When Sunak called an early parliamentary election, it was clear that the Conservative Party would be battered at the polls. Once Nigel Farage decided to back the Reform Party’s parliamentary ambitions, the man who drove the Brexit agenda appeared as a place for otherwise right-wing voters to depart from the Conservatives but not to either go to the Labour Party or stay home. Reform’s gains came mostly from the Conservatives, with Farage being sent to parliament for the first time (from Clacton, which had the only United Kingdom Independence Party representative since 2014). It was Reform votes that stole a large number of seats from the Conservatives and causing its rout (they came second in 98 seats, winning the third largest vote share of 14 per cent behind Labour at 34 per cent and the Conservatives at 24 per cent).

The ambition of Farage is to vanquish the Conservatives, become the main standard-bearer of the right-wing, and drag Britain into the new European phenomenon of rising far-right projects. It is ironic that the leader of Brexit is now taking Britain into a new European trend, the rise of a far-right of a special sort that has emerged from Hungary to France. In many seats, particularly in the old Conservative heartland, Reform went ahead of the Conservatives to get the second largest number of votes after the Labour Party candidates. This far-right of a special sort is very comfortable with democratic institutions and pierces the neoliberal rhetoric with appeals to the decline of their countries; but rather than locate that decline within neoliberalism, they blame the decline on immigrants and on new cultural forms that have emerged in their countries while they pursue neoliberal policies with as much gusto as the centre-right and traditionalist parties.

Wealthy and comfortable liberals in England’s south, who felt contented in the Conservative Party because of its economic policies, abandoned the party for the Liberal Democrats, who had their best parliamentary result (they took away sixty of Conservative seats to win 71 seats in the House of Commons). The Liberal Democratic Party has a peculiar role to play: certainly, fully committed to neoliberalism and austerity, but uncomfortable with the necessity of anti-immigrant and racist sentiments that come with it from the far-right. Therefore, in many ways, the Liberal Democrats provide a hypocritical shelter for the well-heeled liberals who have no problem with rising social inequality but do have a problem with too much social hostility.

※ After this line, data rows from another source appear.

Ectoine biosynthesis, aspartate => ectoine (module M00033, partly present):
Step 1: L-Aspartate => 4-Phospho-L-aspartate. ATP + L-Aspartate <=> ADP + 4-Phospho-L-aspartate (R00480, EC 2.7.2.4). Catalysed by aspartate kinase: F382_01640.
Step 2: 4-Phospho-L-aspartate => L-Aspartate 4-semialdehyde. L-Aspartate 4-semialdehyde + Orthophosphate + NADP+ <=> 4-Phospho-L-aspartate + NADPH + H+ (R02291, EC 1.2.1.11). Catalysed by aspartate-semialdehyde dehydrogenase: F382_13205.
Step 3: L-Aspartate 4-semialdehyde => L-2,4-Diaminobutanoate. L-Glutamate + L-Aspartate 4-semialdehyde <=> 2-Oxoglutarate + L-2,4-Diaminobutanoate (R06977, EC 2.6.1.76). Catalysed by diaminobutyrate-2-oxoglutarate transaminase: F382_09560.
Step 4: L-2,4-Diaminobutanoate => N(gamma)-Acetyldiaminobutyrate. Reaction R06978. No gene of this genome is placed on this step.
Step 5: N(gamma)-Acetyldiaminobutyrate => Ectoine. Reaction R06979. No gene of this genome is placed on this step.

Isoleucine biosynthesis, pyruvate => 2-oxobutanoate (module M00535, partly present):
Step 1: Pyruvate => (R)-2-Methylmalate. Reaction R07399. No gene of this genome is placed on this step.
Step 2: (R)-2-Methylmalate => 2-Methylmaleate. (R)-2-Methylmalate <=> 2-Methylmaleate + H2O (R03896, EC 4.2.1.35). Catalysed by 3-isopropylmalate/(R)-2-methylmalate dehydratase large subunit: F382_10490; 3-isopropylmalate/(R)-2-methylmalate dehydratase small subunit: leuD.
Step 3: 2-Methylmaleate => D-erythro-3-Methylmalate. 2-Methylmaleate + H2O <=> D-erythro-3-Methylmalate (R03898, EC 4.2.1.35). Catalysed by 3-isopropylmalate/(R)-2-methylmalate dehydratase large subunit: F382_10490; 3-isopropylmalate/(R)-2-methylmalate dehydratase small subunit: leuD.
Step 4: D-erythro-3-Methylmalate => 2-Oxobutanoate. 2-Oxobutanoate + CO2 + NADH + H+ <=> D-erythro-3-Methylmalate + NAD+ (R00994, EC 1.1.1.85). Catalysed by 3-isopropylmalate dehydrogenase: F382_02255.

Further reactions:
  2-Oxoglutarate <=> L-Glutamate. L-Alanine + 2-Oxoglutarate <=> Pyruvate + L-Glutamate (R00258, EC 2.6.1.2). Catalysed by alanine-synthesizing transaminase: F382_04115.
  Links 2-Oxoglutarate + L-Phenylalanine and L-Glutamate + Phenylpyruvate. L-Phenylalanine + 2-Oxoglutarate <=> Phenylpyruvate + L-Glutamate (R00694, EC 2.6.1.1). Catalysed by aspartate aminotransferase: F382_01480.
  Links 2-Oxoglutarate + L-Tyrosine and L-Glutamate + 3-(4-Hydroxyphenyl)pyruvate. L-Tyrosine + 2-Oxoglutarate <=> 3-(4-Hydroxyphenyl)pyruvate + L-Glutamate (R00734, EC 2.6.1.1). Catalysed by aspartate aminotransferase: F382_01480.
  2-Oxoglutarate => Succinyl-CoA. 2-Oxoglutarate + CoA + NAD+ <=> Succinyl-CoA + CO2 + NADH + H+ (R08549, EC 1.2.1.105). Catalysed by 2-oxoglutarate dehydrogenase E1 component: F382_02350; dihydrolipoyl dehydrogenase: F382_00180; 2-oxoglutarate dehydrogenase E2 component (dihydrolipoamide succinyltransferase): F382_02355.
  2-Oxoadipate => Glutaryl-CoA. 2-Oxoadipate + CoA + NAD+ <=> Glutaryl-CoA + CO2 + NADH + H+ (R01933, EC 1.2.1.-). Catalysed by dihydrolipoyl dehydrogenase: F382_00180; 2-oxoglutarate dehydrogenase E2 component (dihydrolipoamide succinyltransferase): F382_02355.
  Pyruvate => Acetyl-CoA. Pyruvate + CoA + NAD+ <=> Acetyl-CoA + CO2 + NADH + H+ (R00209, EC 1.2.1.104). Catalysed by pyruvate dehydrogenase E1 component: aceE (F382_00170); dihydrolipoyl dehydrogenase: F382_00180; pyruvate dehydrogenase E2 component (dihydrolipoyllysine-residue acetyltransferase): aceF (F382_00175).
  3-Methyl-2-oxobutanoic acid => 2-Methylpropanoyl-CoA. 3-Methyl-2-oxobutanoic acid + CoA + NAD+ <=> 2-Methylpropanoyl-CoA + CO2 + NADH + H+ (R01210, EC 1.2.1.25). Catalysed by dihydrolipoyl dehydrogenase: F382_00180.
  2-Oxobutanoate <=> (S)-2-Aminobutanoate. (S)-2-Aminobutanoate + 2-Oxoglutarate <=> 2-Oxobutanoate + L-Glutamate (R10991, EC 2.6.1.42). Catalysed by branched-chain amino acid aminotransferase: F382_04430.
  (S)-3-Methyl-2-oxopentanoic acid => (S)-2-Methylbutanoyl-CoA. (S)-3-Methyl-2-oxopentanoic acid + CoA + NAD+ <=> (S)-2-Methylbutanoyl-CoA + CO2 + NADH + H+ (R03171, EC 1.2.1.25). Catalysed by dihydrolipoyl dehydrogenase: F382_00180.
  Oxaloacetate <=> L-Aspartate. L-Aspartate + 2-Oxoglutarate <=> Oxaloacetate + L-Glutamate (R00355, EC 2.6.1.1). Catalysed by aspartate aminotransferase: F382_01480.
  alpha-Isopropylmalate => (2R,3S)-3-Isopropylmalate. (2R,3S)-3-Isopropylmalate <=> alpha-Isopropylmalate (R10170, EC 4.2.1.33). Catalysed by 3-isopropylmalate/(R)-2-methylmalate dehydratase large subunit: F382_10490; 3-isopropylmalate/(R)-2-methylmalate dehydratase small subunit: leuD.
  (2R,3S)-3-Isopropylmalate => 4-Methyl-2-oxopentanoate. (2R,3S)-3-Isopropylmalate + NAD+ <=> 4-Methyl-2-oxopentanoate + CO2 + NADH + H+ (R10052, EC 1.1.1.85). Catalysed by 3-isopropylmalate dehydrogenase: F382_02255.
  4-Methyl-2-oxopentanoate <=> L-Leucine. L-Leucine + 2-Oxoglutarate <=> 4-Methyl-2-oxopentanoate + L-Glutamate (R01090, EC 2.6.1.42). Catalysed by branched-chain amino acid aminotransferase: F382_04430.
  4-Methyl-2-oxopentanoate => 3-Methylbutanoyl-CoA. 4-Methyl-2-oxopentanoate + CoA + NAD+ <=> 3-Methylbutanoyl-CoA + CO2 + NADH + H+ (R01651, EC 1.2.1.25). Catalysed by dihydrolipoyl dehydrogenase: F382_00180.
  2-(2'-Methylthio)ethylmalic acid <=> 3-(2'-Methylthio)ethylmalic acid (R08620, EC 4.2.1.170). Catalysed by 3-isopropylmalate/(R)-2-methylmalate dehydratase large subunit: F382_10490.
  Links 2-Oxo-5-methylthiopentanoic acid and Homomethionine. 2-Oxo-5-methylthiopentanoic acid + L-Amino acid <=> Homomethionine + 2-Oxo acid (R08622, EC 2.6.1.-). Catalysed by branched-chain amino acid aminotransferase: F382_04430.
  2-(3'-Methylthio)propylmalic acid <=> 3-(3'-Methylthio)propylmalic acid (R08624, EC 4.2.1.170). Catalysed by 3-isopropylmalate/(R)-2-methylmalate dehydratase large subunit: F382_10490.
  Links 2-Oxo-6-methylthiohexanoic acid and Dihomomethionine. 2-Oxo-6-methylthiohexanoic acid + L-Amino acid <=> Dihomomethionine + 2-Oxo acid (R08626, EC 2.6.1.-). Catalysed by branched-chain amino acid aminotransferase: F382_04430.
  2-(4'-Methylthio)butylmalic acid <=> 3-(4'-Methylthio)butylmalic acid (R08628, EC 4.2.1.170). Catalysed by 3-isopropylmalate/(R)-2-methylmalate dehydratase large subunit: F382_10490.
  2-(5'-Methylthio)pentylmalic acid <=> 3-(5'-Methylthio)pentylmalic acid (R08634, EC 4.2.1.170). Catalysed by 3-isopropylmalate/(R)-2-methylmalate dehydratase large subunit: F382_10490.
  2-(6'-Methylthio)hexylmalic acid <=> 3-(6'-Methylthio)hexylmalic acid (R08641, EC 4.2.1.170). Catalysed by 3-isopropylmalate/(R)-2-methylmalate dehydratase large subunit: F382_10490.
  2-(7'-Methylthio)heptylmalic acid <=> 3-(7'-Methylthio)heptylmalic acid (R08645, EC 4.2.1.170). Catalysed by 3-isopropylmalate/(R)-2-methylmalate dehydratase large subunit: F382_10490.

The Conservative Party, therefore, lost the election because of the austerity trap and because there were other homes for its followers to flee.

LABOUR’S ADVANTAGE

The implosion of the Conservative base and its electoral coalition meant that the electorate fragmented, giving the Labour Party a decisive advantage. The Labour Party won 411 seats in the House of Commons, which has 650 members. That means that Labour now holds 63.7 per cent of the seats, an enormous majority. The new prime minister Keir Starmer is necessarily delighted by this result. However, a closer look at the numbers shows that the majority is inflated by the first past the post electoral system. Labour won only 33 per cent of the votes to get almost 64 per cent of the seats, a mismatch that has been commented upon widely by the mainstream press in Britain. Indeed, it is important to note that in the last two general elections, Labour under the leadership of Jeremy Corbyn won 10.8 million votes (2017) and 10.2 million votes (2019), higher than the 9.7 million votes won by Starmer. In each of the seats that Labour won back in its ‘Red Wall’ in the northern part of England, Reform’s vote share edges close to that of Labour. In seats such as Burnley and Hyndburn, in middle England, Labour’s vote share was lower than what they got in 2019 but they won the seats because of the collapse of the Conservative vote and the rise of Reform.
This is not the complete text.